Incubate the reaction at four degrees Celsius overnight with rotation. The following day, aliquot the nine microliters of Protein G coated magnetic beads per IP sample in a 1.5 milliliter tube. After two washes with one milliliter of FA 150, resuspend the magnetic beads in the FA 150 buffer.
Once done, add 7.5 microliters of the magnetic bead suspension to each IP antibody mix before incubating the tubes at four degrees Celsius for two hours with rotation. Next, wash the magnetic beads seven times using at least 200 microliters of each buffer solution. Incubate each wash at four degrees Celsius for five minutes with rotation before collecting the beads on a magnetic stand to aspirate the wash.

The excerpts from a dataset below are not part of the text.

Organism: Physcomitrella patens
Source: MossCyc enzyme list, placed on PMN pathways by enzyme name (computationally predicted pathway/genome database)

Reaction steps:
1. 2 ATP + L-glutamine + hydrogen carbonate + H2O => L-glutamate + carbamoyl phosphate + 2 ADP + phosphate + 2 H+ (EC 6.3.5.5)
   enzyme: carbamoyl phosphate synthetase, encoded by Pp3s46_240, Pp3c11_11760, Pp3c2_19430, Pp3c1_11610, Pp3c1_18250, Pp3c7_8810
2. L-aspartate + carbamoyl phosphate => H+ + N-carbamoyl-L-aspartate + phosphate (EC 2.1.3.2)
   enzyme: aspartate carbamoyltransferase, encoded by Pp3c11_8230, Pp3c1_7810
3. H+ + N-carbamoyl-L-aspartate => (S)-dihydroorotate + H2O (EC 3.5.2.3)
   enzyme: dihydroorotase, encoded by Pp3c13_8930, Pp3s46_240
4. an electron-transfer quinone + (S)-dihydroorotate [in] => an electron-transfer quinol + orotate [in] (EC 1.3.5.2; location: inner membrane (sensu Gram-negative Bacteria))
   enzyme: dihydroorotate dehydrogenase, encoded by Pp3c15_6200, Pp3c9_12870
5. 5-phospho-α-D-ribose 1-diphosphate + orotate => orotidine 5'-phosphate + diphosphate (EC 2.4.2.10)
   enzyme: orotate phosphoribosyltransferase, encoded by Pp3c13_16830, Pp3s46_240, Pp3c3_16990
6. orotidine 5'-phosphate + H+ => UMP + CO2 (EC 4.1.1.23)
   enzyme: orotidine-5'-phosphate decarboxylase, encoded by Pp3c13_16830, Pp3s46_240, Pp3c3_16990
7. ATP + UMP => ADP + UDP (EC 2.7.4.22, 2.7.4.14)
   enzyme: UMP kinase, encoded by Pp3c20_22890, Pp3c21_16350, Pp3c11_9650, Pp3c2_32010, Pp3c23_10070, Pp3c1_4090, Pp3c15_3780, Pp3c9_4500
8. ATP + UDP => ADP + UTP (EC 2.7.4.6)
   no enzyme is linked to this step in the database
9. ATP + UTP + L-glutamine + H2O => 2 H+ + ADP + phosphate + CTP + L-glutamate (EC 6.3.4.2)
   enzyme: CTP synthetase, encoded by Pp3c13_18710, Pp3c3_13060, Pp3c12_20560
10. UDP + a reduced thioredoxin => dUDP + an oxidized thioredoxin + H2O (EC 1.17.4.1)
   enzyme: ribonucleoside-diphosphate reductase, encoded by Pp3c6_23160, Pp3c5_4530, Pp3c5_8430, Pp3c25_1550, Pp3c22_4130, Pp3c6_14810, Pp3c22_3180
11. ATP + dUDP => ADP + dUTP (EC 2.7.4.6)
   no enzyme is linked to this step in the database
12. dUTP + H2O => H+ + dUMP + diphosphate (EC 3.6.1.23, 3.6.1.9)
   enzyme: dUTP diphosphatase, encoded by Pp3c2_1000, Pp3c16_25660, Pp3c4_13400
13. a 5,10-methylenetetrahydrofolate + dUMP => dTMP + a 7,8-dihydrofolate (EC 2.1.1.45)
   enzyme: thymidylate synthase, encoded by Pp3c14_22050
14. ATP + dTMP => ADP + dTDP (EC 2.7.4.12, 2.7.4.13, 2.7.4.9)
   enzyme: dTMP kinase, encoded by Pp3c14_26780, Pp3c17_14660, Pp3c13_20320
15. ATP + dTDP => ADP + dTTP (EC 2.7.4.6)
   no enzyme is linked to this step in the database
16. H2O + CTP => H+ + phosphate + CDP (EC 3.6.1.15)
   no enzyme is linked to this step in the database
17. CDP + a reduced thioredoxin => dCDP + an oxidized thioredoxin + H2O (EC 1.17.4.1)
   enzyme: ribonucleoside-diphosphate reductase, encoded by Pp3c6_23160, Pp3c5_4530, Pp3c5_8430, Pp3c25_1550, Pp3c22_4130, Pp3c6_14810, Pp3c22_3180
18. ATP + dCDP => ADP + dCTP (EC 2.7.4.6)
   no enzyme is linked to this step in the database

Genes (38): Pp3s46_240, Pp3c11_11760, Pp3c2_19430, Pp3c1_11610, Pp3c1_18250, Pp3c7_8810, Pp3c11_8230, Pp3c1_7810, Pp3c13_8930, Pp3c15_6200, Pp3c9_12870, Pp3c13_16830, Pp3c3_16990, Pp3c20_22890, Pp3c21_16350, Pp3c11_9650, Pp3c2_32010, Pp3c23_10070, Pp3c1_4090, Pp3c15_3780, Pp3c9_4500, Pp3c13_18710, Pp3c3_13060, Pp3c12_20560, Pp3c6_23160, Pp3c5_4530, Pp3c5_8430, Pp3c25_1550, Pp3c22_4130, Pp3c6_14810, Pp3c22_3180, Pp3c2_1000, Pp3c16_25660, Pp3c4_13400, Pp3c14_22050, Pp3c14_26780, Pp3c17_14660, Pp3c13_20320

The pathway described above is: superpathway of pyrimidine deoxyribonucleotides de novo biosynthesis

Identifier: PWY-7211
Pathway class: Pyrimidine Deoxyribonucleotide De Novo Biosynthesis
Sub-pathways: UTP and CTP de novo biosynthesis; UMP biosynthesis I; superpathway of pyrimidine ribonucleotides de novo biosynthesis; pyrimidine deoxyribonucleotides de novo biosynthesis I
Linked pathways: L-glutamine -> L-glutamine biosynthesis I; L-aspartate -> L-aspartate biosynthesis

Summary (from the reference record of this pathway):
General Background Pyrimidine and purine nucleoside triphosphates are the activated precursors of DNA and RNA. The pyrimidine deoxyribonucleoside triphosphate dCTP and dTTP are incorporated into DNA while the ribonucleoside triphosphates CTP and UTP are incorporated into RNA. In addition, their diphosphates form activated derivatives of other molecules, such as UDP-α-D-glucose, CMP-3-deoxy-β-D-manno-octulosonate and dTDP-α-D-fucopyranose, for use in biosynthesis of polysaccharides, glycoproteins and phospholipids [PMID 9576794, 12369616, 16024685, 16669783]. In addition to de novo biosynthesis, salvage pathways reutilize exogenous free bases and nucleosides and some of the resulting pyrimidine nucleotides can enter the de novo biosynthesis pathways (see pyrimidine ribonucleosides salvage I, pyrimidine nucleobases salvage I and pyrimidine deoxyribonucleosides salvage). The de novo biosynthetic pathways consume relatively large amounts of high energy phosphate and reducing power, and thus organisms prefer to use salvage pathways when possible. However, the de novo biosynthetic pathways are necessary when exogenous precursors are limiting. In order to conserve resources, the de novo pathways are regulated both by allosteric enzymes and at the gene expression level. These essential, evolutionarily conserved biosynthetic and salvage pathways are found in both prokaryotes and eukaryotes. The pyrimidine nucleotide de novo biosynthetic pathway derives in part from the central metabolic precursors oxaloacetate and D-ribose 5-phosphate. L-aspartate, a precursor of pyrimidine ribonucleotides, is derived from oxaloacetate, which is generated in the TCA cycle. About This Pathway This superpathway illustrates the universal do novo biosynthetic route for producing pyrimidine ribonucleotides (CDP and UDP), and the most common route in which these ribonucleotides are converted to the deoxyribonucleotides, including the DNA-specific thymine deoxyribonucleoside triphosphate dTTP. This pathway is universal, and is found in archaea, bacteria, fungi, plants and animals. Deoxyribonucleotides are synthesized by reduction of ribonucleotides at the C2' position, which in this pathway is catalyzed by the rate-limiting enzyme EC 1.17.4.1, ribonucleoside-diphosphate reductase. Since this enzyme, which plays a central role in DNA replication and repair, can only perform the reduction of nucleoside-diphosphates, the conversion of the product of de novo biosynthesis, UMP, to a deoxyuridine form requires phosphorylation to UDP followed by reduction to dUDP. Likewise, reduction of the first cytidine-nucleotide that is formed de novo, CTP, to a deoxycytidine form requires dephosphorylation to CDP followed by reduction to dCDP. Formation of the DNA-specific end product dTTP requires reductive methylation of dUMP to dTMP by 5,10-methylenetetrahydropteroyl mono-L-glutamate catalyzed by thymidylate synthase (EC 2.1.1.45). The enzyme only accepts the mono-phosphorylated form dUMP. Thus, the first deoxyuridine nucleotide that is formed, dUDP, needs to be converted to the monophosphate form. This is done in two steps - phosphorylation to dUTP, followed by the removal of a diphosphate group, resulting in dUMP. Once dTMP is formed, two phosphorylations follow to form dTTP. The first step is catalyzed by the highly specific thymidylate kinase, while the second step is catalyzed by the broad substrate range enzyme nucleoside diphosphate kinase. In organisms that contain the enzyme dCTP deaminase (EC 3.5.4.13"), a second route forms dUMP from dCDP. dCDP is phosphorylated to dCTP, followed by deamination to dUTP and hydrolysis to dUMP (see pyrimidine deoxyribonucleotides de novo biosynthesis II).
# Aminoacyl-tRNA biosynthesis - Candidatus Chlorohelix allophototropha
KEGG pathway call00970
Organism: Candidatus Chlorohelix allophototropha (Prokaryotes > Bacteria > Chloroflexota > Chlorohelix)
Class: Genetic Information Processing > Translation

Reactions:
L-Asparaginyl-tRNA(Asn) => L-Aspartyl-tRNA(Asn). L-Asparaginyl-tRNA(Asn) + L-Glutamate + Orthophosphate + ADP <=> L-Aspartyl-tRNA(Asn) + L-Glutamine + ATP + H2O (R04212, EC 6.3.5.6). Catalysed by aspartyl-tRNA(Asn)/glutamyl-tRNA(Gln) amidotransferase subunit A: gatA (OZ401_003882); aspartyl-tRNA(Asn)/glutamyl-tRNA(Gln) amidotransferase subunit B: gatB (OZ401_001480); aspartyl-tRNA(Asn)/glutamyl-tRNA(Gln) amidotransferase subunit C: gatC (OZ401_003883).
Glutaminyl-tRNA => L-Glutamyl-tRNA(Gln). Glutaminyl-tRNA + L-Glutamate + Orthophosphate + ADP <=> L-Glutamyl-tRNA(Gln) + L-Glutamine + ATP + H2O (R03905, EC 6.3.5.7). Catalysed by aspartyl-tRNA(Asn)/glutamyl-tRNA(Gln) amidotransferase subunit A: gatA; aspartyl-tRNA(Asn)/glutamyl-tRNA(Gln) amidotransferase subunit B: gatB; aspartyl-tRNA(Asn)/glutamyl-tRNA(Gln) amidotransferase subunit C: gatC.
L-Glutamate => L-Glutamyl-tRNA(Glu). tRNA(Glu) + L-Glutamate + ATP <=> L-Glutamyl-tRNA(Glu) + Diphosphate + AMP (R05578, EC 6.1.1.17). Catalysed by glutamyl-tRNA synthetase: gltX (OZ401_000357).

Other genes on the map:
OZ401_000229: tRNA-Ala [K14218]
OZ401_004493: tRNA-Ala [K14218]
OZ401_004579: tRNA-Ala [K14218]
OZ401_000941: tRNA-Arg [K14219]
OZ401_002429: tRNA-Arg [K14219]
OZ401_002465: tRNA-Arg [K14219]
OZ401_002534: tRNA-Arg [K14219]
OZ401_003687: tRNA-Arg [K14219]
OZ401_001383: tRNA-Asn [K14220]
OZ401_001912: tRNA-Asp [K14221]
OZ401_004709: tRNA-Cys [K14222]
OZ401_002258: tRNA-Gln [K14223]
OZ401_003964: tRNA-Gln [K14223]
OZ401_002421: tRNA-Glu [K14224]
OZ401_004705: tRNA-Glu [K14224]
OZ401_000617: tRNA-Gly [K14225]
OZ401_001839: tRNA-Gly [K14225]
OZ401_002442: tRNA-Gly [K14225]
OZ401_002256: tRNA-His [K14226]
OZ401_004708: tRNA-Ile [K14227]
OZ401_000519: tRNA-Leu [K14228]
OZ401_001167: tRNA-Leu [K14228]
OZ401_003701: tRNA-Leu [K14228]
OZ401_004706: tRNA-Leu [K14228]
OZ401_004707: tRNA-Leu [K14228]
OZ401_001663: tRNA-Lys [K14229]
OZ401_002217: tRNA-Lys [K14229]
OZ401_002853: tRNA-Met [K14230]
OZ401_003565: tRNA-Ile [K14230]
OZ401_004712: tRNA-Met [K14230]
OZ401_004713: tRNA-Met [K14230]
OZ401_000495: tRNA-Phe [K14231]
OZ401_000419: tRNA-Pro [K14232]
OZ401_002806: tRNA-Pro [K14232]
OZ401_002864: tRNA-Pro [K14232]
OZ401_000939: tRNA-Ser [K14233]
OZ401_000940: tRNA-Ser [K14233]
OZ401_004266: tRNA-Ser [K14233]
OZ401_004267: tRNA-Ser [K14233]
OZ401_000374: tRNA-Thr [K14234]
OZ401_001386: tRNA-Thr [K14234]
OZ401_001388: tRNA-Thr [K14234]
OZ401_003702: tRNA-Thr [K14234]
OZ401_004710: tRNA-Trp [K14235]
OZ401_001387: tRNA-Tyr [K14236]
OZ401_002482: tRNA-Val [K14237]
OZ401_003339: tRNA-Val [K14237]
OZ401_004711: tRNA-Val [K14237]
MapMan bin: Protein homeostasis > autophagy > nucleation complexes > phosphatidylinositol 3-kinase component VPS34/PI3K
Species: Marchantia polymorpha
Database: MapMan bin assignment (PLAZA 5.0)
Identifier: 19.3.2.1
Parent terms: is a Protein homeostasis > autophagy > nucleation complexes

Genes assigned to this bin (1):
- Mapoly0003s0185
Xylogalacturonan biosynthesis

Organism: Lathyrus sativus
Source: Plant Reactome R-LST-5655010; GO: xylogalacturonan metabolic process (GO:0010398)

Inferred computationally, by protein orthology, from the curated rice pathway; names of forms and residue numbers follow that pathway's proteins.

Parent pathway: Carbohydrate metabolism

Steps:

1. homogalacturonan + UDP-xyl => xylogalacturonan + UDP
Reaction: homogalacturonan + UDP-Xyl -> xylogalacturonan + UDP
Takes place in: Golgi lumen
Catalysed by: Homologues of XGD like (LOC_Os07g09050), UDP-xylosyltransferase activity
Where:
  UDP-Xyl = UDP-alpha-D-xylose(2-)
  Homologues of XGD like (LOC_Os07g09050) = any of gene-LATHSAT_LOCUS24156, gene-LATHSAT_LOCUS12697, gene-LATHSAT_LOCUS20061

Participating genes (3): gene-LATHSAT_LOCUS12697, gene-LATHSAT_LOCUS20061, gene-LATHSAT_LOCUS24156
Carbohydrate-active enzymes of one genome, by CAZy family (locus or protein name [GenBank protein]).
Glycoside Hydrolases (GH) in 7 proteins; GlycosylTransferases (GT) in 19 proteins; Carbohydrate Esterases (CE) in 1 proteins; Carbohydrate-Binding Modules (CBM) in 3 proteins

GH3
  IBX78_00700 (NagZ) [QOG42628.1]
GH23
  IBX78_11000 [QOG41704.1]
  IBX78_05155 [QOG42540.1]
GH23+CBM50+CBM50
  IBX78_03100 [QOG42237.1]
GH102
  IBX78_10515 [QOG42787.1]
GH103
  IBX78_03185 (MltB) [QOG42252.1]
GHnc
  IBX78_08735 [QOG41351.1]
GT2
  IBX78_11100 [QOG41721.1]
  IBX78_06840 [QOG41051.1]
  IBX78_01050 (PglE) [QOG42634.1]
GT4
  IBX78_00460 [QOG41808.1]
  IBX78_06845 [QOG41052.1]
  IBX78_00465 [QOG41809.1]
  IBX78_08925 [QOG41382.1]
  IBX78_10675 [QOG42794.1]
GT9
  IBX78_09890 (WaaC) [QOG41532.1]
GT19
  IBX78_09040 (LpxB) [QOG42764.1]
GT25
  IBX78_11105 [QOG41722.1]
  IBX78_11090 [QOG41720.1]
GT28
  IBX78_07735 (MurG) [QOG41191.1]
GT30
  IBX78_09795 (WaaA) [QOG41514.1]
GT51
  IBX78_00525 [QOG41821.1]
  IBX78_08080 (MtgA) [QOG41247.1]
GT52
  IBX78_05375 (LsT) [QOG42572.1]
GT104
  IBX78_04705 (EarP) [QOG42486.1]
GT119
  IBX78_07740 (FtsW) [QOG42748.1]
CE11
  IBX78_10600 [QOG41641.1]
CBM50
  IBX78_05245 [QOG42553.1]
  IBX78_09560 [QOG41480.1]

Together, these records describe Neisseria gonorrhoeae SW0011.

After aspirating the last wash of the buffer, resuspend the magnetic beads in 50 microliters of chromatin IP elution buffer, and transfer it to a 1.5 milliliter tube. After eluting the sample in a thermomixer, collect the beads on a magnetic stand and transfer the supernatant to a new tube. Repeat the elution with another 50 microliters of chromatin immunoprecipitation elucian buffer.
Once done, pool a total of 100 microliters of supernatant before proceeding with reverse cross-linking and DNA elution.